The cuts could lead to the PA shutting down, meaning the responsibility of funding and maintaining the occupation would fall squarely on Israel. Netanyahu also realizes that Palestinian President Mahmoud Abbas would never accept the idea of American aid to the Palestinians focused solely on security cooperation with Israel and therefore would be forced to throw away the keys.
The Trump administration’s Sept. 8 decision to stop funding hospitals in East Jerusalem was certainly not inspired by Netanyahu. It is hard to tell whether Trump distinguishes between Jerusalem and the West Bank or whether he is aware that according to Israeli law, East Jerusalem, including its hospitals, is under Israeli sovereignty. Netanyahu, on the other hand, is fully aware that if the United States stops funding Palestinian hospitals in the city, the task will immediately land on Israel’s shoulders.
Trump's bear hug is starting to get suffocating. Every time the Americans decide on one punitive action or another, Netanyahu praises it publicly, but it is hard to believe that he is not then concerned about the next wave of punishments. As it turns out, the United States and Israel do not share identical diplomatic positions.
Trump apparently feels an affinity toward Israel, and even toward Netanyahu, but his peace negotiating team is closer in its worldview to the pro-settler, national-religious HaBayit HaYehudi than to Netanyahu's. Nevertheless, the stated intention of the administration, and the position to which Trump repeatedly returns, is that it wants to resolve the conflict. It wants to prove that only Trump or his son-in-law, Jared Kushner, are capable of achieving what all their predecessors have failed to achieve for the past 70 years — peace in the Middle East.
Netanyahu has walked back his 2009 Bar Ilan speech, in which he supported a two-state solution (despite having many reservations), when he said on the eve of the 2015 election that such a solution would not be implemented on his watch. When it appeared that Trump wanted to present his plan to the upcoming UN General Assembly meeting, Netanyahu was quick to respond with surprising candor that there was no need to rush in revealing the plan.

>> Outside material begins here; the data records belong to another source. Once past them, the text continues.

12. (S)-Hydroxyoctanoyl-CoA:NAD+ oxidoreductase, EC 1.1.1.35
   NAD + (S)-Hydroxyoctanoyl-CoA <=> H+ + NADH + 3-Oxooctanoyl-CoA  (cytosol)
   Genes: NZ_CP016211_1_11580693_11578555 or NZ_CP016211_1_3588381_3586222

13. rxn03796, EC 2.3.1.16
   CoA + Benzoyl acetyl-CoA <=> H+ + Acetyl-CoA + Benzoyl-CoA  (cytosol)
   Genes: NZ_CP016211_1_11582027_11580759 or NZ_CP016211_1_11746263_11747450

14. Acyl-CoA:acetyl-CoA C-acyltransferase, EC 2.3.1.16
   Acetyl-CoA + Acyl-CoA <=> CoA + 3-Oxoacyl-CoA  (cytosol)
   Genes: NZ_CP016211_1_11582027_11580759 or NZ_CP016211_1_11746263_11747450

15. (3S)-3-Hydroxyacyl-CoA:NAD+ oxidoreductase, EC 1.1.1.35
   NAD + (S)-3-Hydroxyacyl-CoA <=> H+ + NADH + 3-Oxoacyl-CoA  (cytosol)
   Genes: NZ_CP016211_1_11580693_11578555 or NZ_CP016211_1_3588381_3586222

16. Lauroyl-CoA:acetyl-CoA C-acyltransferase, EC 2.3.1.16
   Acetyl-CoA + Lauroyl-CoA <=> CoA + 3-Oxotetradecanoyl-CoA  (cytosol)
   Genes: NZ_CP016211_1_11582027_11580759 or NZ_CP016211_1_11746263_11747450

17. (S)-3-Hydroxytetradecanoyl-CoA:NAD+ oxidoreductase, EC 1.1.1.35
   H+ + NADH + 3-Oxotetradecanoyl-CoA => NAD + (S)-3-Hydroxytetradecanoyl-CoA  (cytosol)
   Genes: NZ_CP016211_1_11580693_11578555 or NZ_CP016211_1_3588381_3586222

18. (S)-3-Hydroxytetradecanoyl-CoA hydro-lyase, EC 4.2.1.74
   (S)-3-Hydroxytetradecanoyl-CoA <=> H2O + (2E)-Tetradecenoyl-CoA  (cytosol)
   Genes: NZ_CP016211_1_11580693_11578555 or NZ_CP016211_1_3588339_3586228

19. rxn07681, EC 2.3.1.16
   Acetyl-CoA + OPC6-CoA <=> CoA + 3-Oxo-OPC8-CoA  (cytosol)
   Genes: NZ_CP016211_1_11582027_11580759 or NZ_CP016211_1_11746263_11747450

20. rxn07680, EC 1.1.1.35
   NAD + 3-Hydroxy-OPC8-CoA <=> H+ + NADH + 3-Oxo-OPC8-CoA  (cytosol)
   Genes: NZ_CP016211_1_11580693_11578555 or NZ_CP016211_1_3588381_3586222

21. rxn07685, EC 2.3.1.16
   Acetyl-CoA + OPC4-CoA <=> CoA + 3-Oxo-OPC6-CoA  (cytosol)
   Genes: NZ_CP016211_1_11582027_11580759 or NZ_CP016211_1_11746263_11747450

22. rxn07684, EC 1.1.1.35
   NAD + 3-Hydroxy-OPC6-CoA <=> H+ + NADH + 3-Oxo-OPC6-CoA  (cytosol)
   Genes: NZ_CP016211_1_11580693_11578555 or NZ_CP016211_1_3588381_3586222

23. rxn07689, EC 2.3.1.16
   Acetyl-CoA + (+)-7-Isojasmonic acid CoA <=> CoA + 3-Oxo-OPC4-CoA  (cytosol)
   Genes: NZ_CP016211_1_11582027_11580759 or NZ_CP016211_1_11746263_11747450

24. rxn07688, EC 1.1.1.35
   NAD + 3-Hydroxy-OPC4-CoA <=> H+ + NADH + 3-Oxo-OPC4-CoA  (cytosol)
   Genes: NZ_CP016211_1_11580693_11578555 or NZ_CP016211_1_3588381_3586222

25. rxn07727, EC 2.3.1.16
   Acetyl-CoA + (4Z,7Z,10Z,13Z,16Z,19Z)-Docosahexaenoyl-CoA <=> CoA + (6Z,9Z,12Z,15Z,18Z,21Z)-3-Oxotetracosahexa-6,9,12,15,18,21-enoyl-CoA  (cytosol)
   Genes: NZ_CP016211_1_11582027_11580759 or NZ_CP016211_1_11746263_11747450

26. rxn07743, EC 2.3.1.16
   Acetyl-CoA + (4Z,7Z,10Z,13Z,16Z)-Docosapentaenoyl-CoA <=> CoA + (6Z,9Z,12Z,15Z,18Z)-3-Oxotetracosapenta-6,9,12,15,18-enoyl-CoA  (cytosol)
   Genes: NZ_CP016211_1_11582027_11580759 or NZ_CP016211_1_11746263_11747450

27. 7-methyl-3-oxo-6-octenoyl-CoA:acetyl-CoA C-acyltransferase, EC 2.3.1.16
   CoA + 7-Methyl-3-oxo-6-octenoyl-CoA <=> Acetyl-CoA + 5-Methylhex-4-enoyl-CoA  (cytosol)
   Genes: NZ_CP016211_1_11582027_11580759 or NZ_CP016211_1_11746263_11747450

28. 3-methylcrotonyl-CoA:acetyl-CoA C-acyltransferase, EC 2.3.1.16
   CoA + 5-Methyl-3-oxo-4-hexenoyl-CoA <=> H+ + Acetyl-CoA + Dimethylacryloyl-CoA  (cytosol)
   Genes: NZ_CP016211_1_11582027_11580759 or NZ_CP016211_1_11746263_11747450

29. 3-Hydroxyisopentyl-CoA hydro-lyase, EC 4.2.1.17
   3-Hydroxyisovaleryl-CoA <=> H+ + H2O + Dimethylacryloyl-CoA  (cytosol)
   Genes: NZ_CP016211_1_11580693_11578555 or NZ_CP016211_1_3588339_3586228

30. (S)-3-Hydroxybutanoyl-CoA:NAD+ oxidoreductase, EC 1.1.1.35
   NAD + (S)-3-Hydroxybutyryl-CoA <=> H+ + NADH + Acetoacetyl-CoA  (cytosol)
   Genes: NZ_CP016211_1_11580693_11578555 or NZ_CP016211_1_3588381_3586222

31. 3-Hydroxypropionyl-CoA hydro-lyase, EC 4.2.1.17
   3-Hydroxypropanoyl-CoA <=> H2O + Acrylyl-CoA  (cytosol)
   Genes: NZ_CP016211_1_11580693_11578555 or NZ_CP016211_1_3588339_3586228

32. (S)-3-Hydroxydodecanoyl-CoA hydro-lyase, EC 4.2.1.74
   (S)-3-Hydroxydodecanoyl-CoA <=> H2O + (2E)-Dodecenoyl-CoA  (cytosol)
   Genes: NZ_CP016211_1_11580693_11578555 or NZ_CP016211_1_3588339_3586228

At this point, Trump poses a threat to Netanyahu’s plans to continue using the Oslo Accords as a permanent-status solution, rather than an interim agreement, to make the rest of the world pay for the occupation and to continue building settlements. In this story, the prime minister plays the role of the elderly lawyer who transfers all of his firm’s cases to his son, in this example, Trump. The next day, his son has a huge smile on his face when he comes to see his father and tells the old man that he just settled a case that had been open for decades. His father scolds him, saying, “That unresolved case funded your schooling, your apartment, and your car, and it could have continued funding you for years, if you hadn’t ‘resolved’ it.”
If strangling the Palestinians brings down the PA, Netanyahu will really start to miss Obama.